One subsystem of iQY1018 (faepimnipa/GEMs_bacteria), a genome-scale metabolic model of an organism or community that the file does not name: 21 reactions and 44 genes.
The model file names no subsystems; reactions are grouped by the subsystem or pathway that their identifiers have in BiGG, VMH, KEGG or MetaCyc.

- NAD + L-Lactate <=> NADH + Pyruvate + H+ in the cytosol. (R)-Lactate:NAD+ oxidoreductase (EC 1.1.1.27), encoded by PST_2537.
- Pyruvate + TPP + H+ => CO2 + 2-Hydroxyethyl-ThPP in the cytosol. pyruvate:thiamin diphosphate acetaldehydetransferase (EC 4.1.1.1), encoded by (PST_3258 and PST_3257) or PST_3852.
- Lipoamide + 2-Hydroxyethyl-ThPP <=> TPP + S-Acetyldihydrolipoamide in the cytosol. 2-(alpha-Hydroxyethyl)thiamine diphosphate:lipoamide (EC 1.2.4.1), encoded by PST_3852.
- 2-Phospho-D-glycerate <=> H2O + Phosphoenolpyruvate in the cytosol. 2-Phospho-D-glycerate hydro-lyase (EC 4.2.1.11), encoded by PST_1557.
- ADP + Phosphoenolpyruvate + H+ => ATP + Pyruvate in the cytosol. ATP:pyruvate O2-phosphotransferase (EC 2.7.1.40), encoded by PST_1150 or PST_3118 or PST_3406.
- Glucose-1-phosphate <=> D-glucose-6-phosphate in the cytosol. alpha-D-Glucose 1-phosphate 1,6-phosphomutase (EC 5.4.2.8), encoded by PST_4152 or PST_0470.
- D-glucose-6-phosphate <=> D-fructose-6-phosphate in the cytosol. D-Glucose-6-phosphate ketol-isomerase (EC 5.3.1.9), encoded by PST_3299.
- beta-D-Glucose 6-phosphate <=> D-fructose-6-phosphate in the cytosol. beta-D-Glucose 6-phosphate ketol-isomerase (EC 5.3.1.9), encoded by PST_3299.
- D-glucose-6-phosphate <=> beta-D-Glucose 6-phosphate in the cytosol. alpha-D-Glucose 6-phosphate ketol-isomerase (EC 5.3.1.9), encoded by PST_3299 or PST_4107.
- ADPglucose <=> ADP + Glycogen in the cytosol. glycogen synthase (ADPGlc) (EC 2.4.1.21), encoded by PST_2137.
- ATP + beta-D-Glucose => ADP + beta-D-Glucose 6-phosphate + H+ in the cytosol. ATP:D-glucose 6-phosphotransferase (EC 2.7.1.2), encoded by PST_3499 or PST_2443.
- NAD + Ethanol <=> NADH + H+ + Acetaldehyde in the cytosol. Ethanol:NAD+ oxidoreductase (EC 1.1.1.71), encoded by PST_3017 or PST_2871 or PST_4153 or PST_0493 or PST_2239 or PST_2078 or PST_0312 or PST_3803 or PST_2164 or PST_0612 or PST_0444 or PST_3241 or PST_1563.
- H2O + NAD + Acetaldehyde => NADH + Acetate + 2 H+ in the cytosol. Acetaldehyde:NAD+ oxidoreductase (EC 1.2.1.5), encoded by PST_2071 or PST_3679 or PST_3999 or PST_0046 or PST_0609 or PST_3178 or PST_3106.
- ATP + CoA + Acetate => H+ + PPi + AMP + Acetyl-CoA in the cytosol. Acetate:CoA ligase (AMP-forming) (EC 6.2.1.1), encoded by PST_1723.
- Acetyl-CoA + Dihydrolipoamide => CoA + S-Acetyldihydrolipoamide in the cytosol. acetyl-CoA:enzyme N6-(dihydrolipoyl)lysine S-acetyltransferase (EC 2.3.1.168), encoded by PST_3853. Closed in the default model.
- 2-Phospho-D-glycerate <=> 3-Phosphoglycerate in the cytosol. 2-Phospho-D-glycerate 2,3-phosphomutase (EC 5.4.2.12), encoded by PST_4080.
- ATP + 3-Phosphoglycerate <=> ADP + 1,3-Bisphospho-D-glycerate in the cytosol. ATP:3-phospho-D-glycerate 1-phosphotransferase (EC 2.7.2.3), encoded by PST_3918.
- NADPH + 1,3-Bisphospho-D-glycerate + H+ => NADP + Phosphate + Glyceraldehyde3-phosphate in the cytosol. D-Glyceraldehyde-3-phosphate:NADP+ oxidoreductase(phosphorylating) (EC 1.2.1.59), encoded by PST_2656 or PST_0491.
- NAD + Phosphate + Glyceraldehyde3-phosphate <=> NADH + 1,3-Bisphospho-D-glycerate + H+ in the cytosol. D-Glyceraldehyde-3-phosphate:NAD+ oxidoreductase(phosphorylating) (EC 1.2.1.59), encoded by PST_0491 or PST_2100.
- Glyceraldehyde3-phosphate <=> Glycerone-phosphate in the cytosol. D-Glyceraldehyde-3-phosphate ketol-isomerase (EC 5.3.1.1), encoded by PST_3316.
- ATP + Oxaloacetate => ADP + CO2 + Phosphoenolpyruvate in the cytosol. ATP:oxaloacetate carboxy-lyase (transphosphorylating) (EC 4.1.1.49), encoded by PST_0293.

Subsystem: Glycolysis / Gluconeogenesis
====================
■ **Problem statement**
Copy the lines of the data above exactly as written, beginning with the line containing "- Glucose-1-phosphate <=>" and ending with the line containing "- NADPH + 1,3-Bisphospho-D-glycerate", and leave out all other lines.

■ **Your response**
- Glucose-1-phosphate <=> D-glucose-6-phosphate in the cytosol. alpha-D-Glucose 1-phosphate 1,6-phosphomutase (EC 5.4.2.8), encoded by PST_4152 or PST_0470.
- D-glucose-6-phosphate <=> D-fructose-6-phosphate in the cytosol. D-Glucose-6-phosphate ketol-isomerase (EC 5.3.1.9), encoded by PST_3299.
- beta-D-Glucose 6-phosphate <=> D-fructose-6-phosphate in the cytosol. beta-D-Glucose 6-phosphate ketol-isomerase (EC 5.3.1.9), encoded by PST_3299.
- D-glucose-6-phosphate <=> beta-D-Glucose 6-phosphate in the cytosol. alpha-D-Glucose 6-phosphate ketol-isomerase (EC 5.3.1.9), encoded by PST_3299 or PST_4107.
- ADPglucose <=> ADP + Glycogen in the cytosol. glycogen synthase (ADPGlc) (EC 2.4.1.21), encoded by PST_2137.
- ATP + beta-D-Glucose => ADP + beta-D-Glucose 6-phosphate + H+ in the cytosol. ATP:D-glucose 6-phosphotransferase (EC 2.7.1.2), encoded by PST_3499 or PST_2443.
- NAD + Ethanol <=> NADH + H+ + Acetaldehyde in the cytosol. Ethanol:NAD+ oxidoreductase (EC 1.1.1.71), encoded by PST_3017 or PST_2871 or PST_4153 or PST_0493 or PST_2239 or PST_2078 or PST_0312 or PST_3803 or PST_2164 or PST_0612 or PST_0444 or PST_3241 or PST_1563.
- H2O + NAD + Acetaldehyde => NADH + Acetate + 2 H+ in the cytosol. Acetaldehyde:NAD+ oxidoreductase (EC 1.2.1.5), encoded by PST_2071 or PST_3679 or PST_3999 or PST_0046 or PST_0609 or PST_3178 or PST_3106.
- ATP + CoA + Acetate => H+ + PPi + AMP + Acetyl-CoA in the cytosol. Acetate:CoA ligase (AMP-forming) (EC 6.2.1.1), encoded by PST_1723.
- Acetyl-CoA + Dihydrolipoamide => CoA + S-Acetyldihydrolipoamide in the cytosol. acetyl-CoA:enzyme N6-(dihydrolipoyl)lysine S-acetyltransferase (EC 2.3.1.168), encoded by PST_3853. Closed in the default model.
- 2-Phospho-D-glycerate <=> 3-Phosphoglycerate in the cytosol. 2-Phospho-D-glycerate 2,3-phosphomutase (EC 5.4.2.12), encoded by PST_4080.
- ATP + 3-Phosphoglycerate <=> ADP + 1,3-Bisphospho-D-glycerate in the cytosol. ATP:3-phospho-D-glycerate 1-phosphotransferase (EC 2.7.2.3), encoded by PST_3918.
- NADPH + 1,3-Bisphospho-D-glycerate + H+ => NADP + Phosphate + Glyceraldehyde3-phosphate in the cytosol. D-Glyceraldehyde-3-phosphate:NADP+ oxidoreductase(phosphorylating) (EC 1.2.1.59), encoded by PST_2656 or PST_0491.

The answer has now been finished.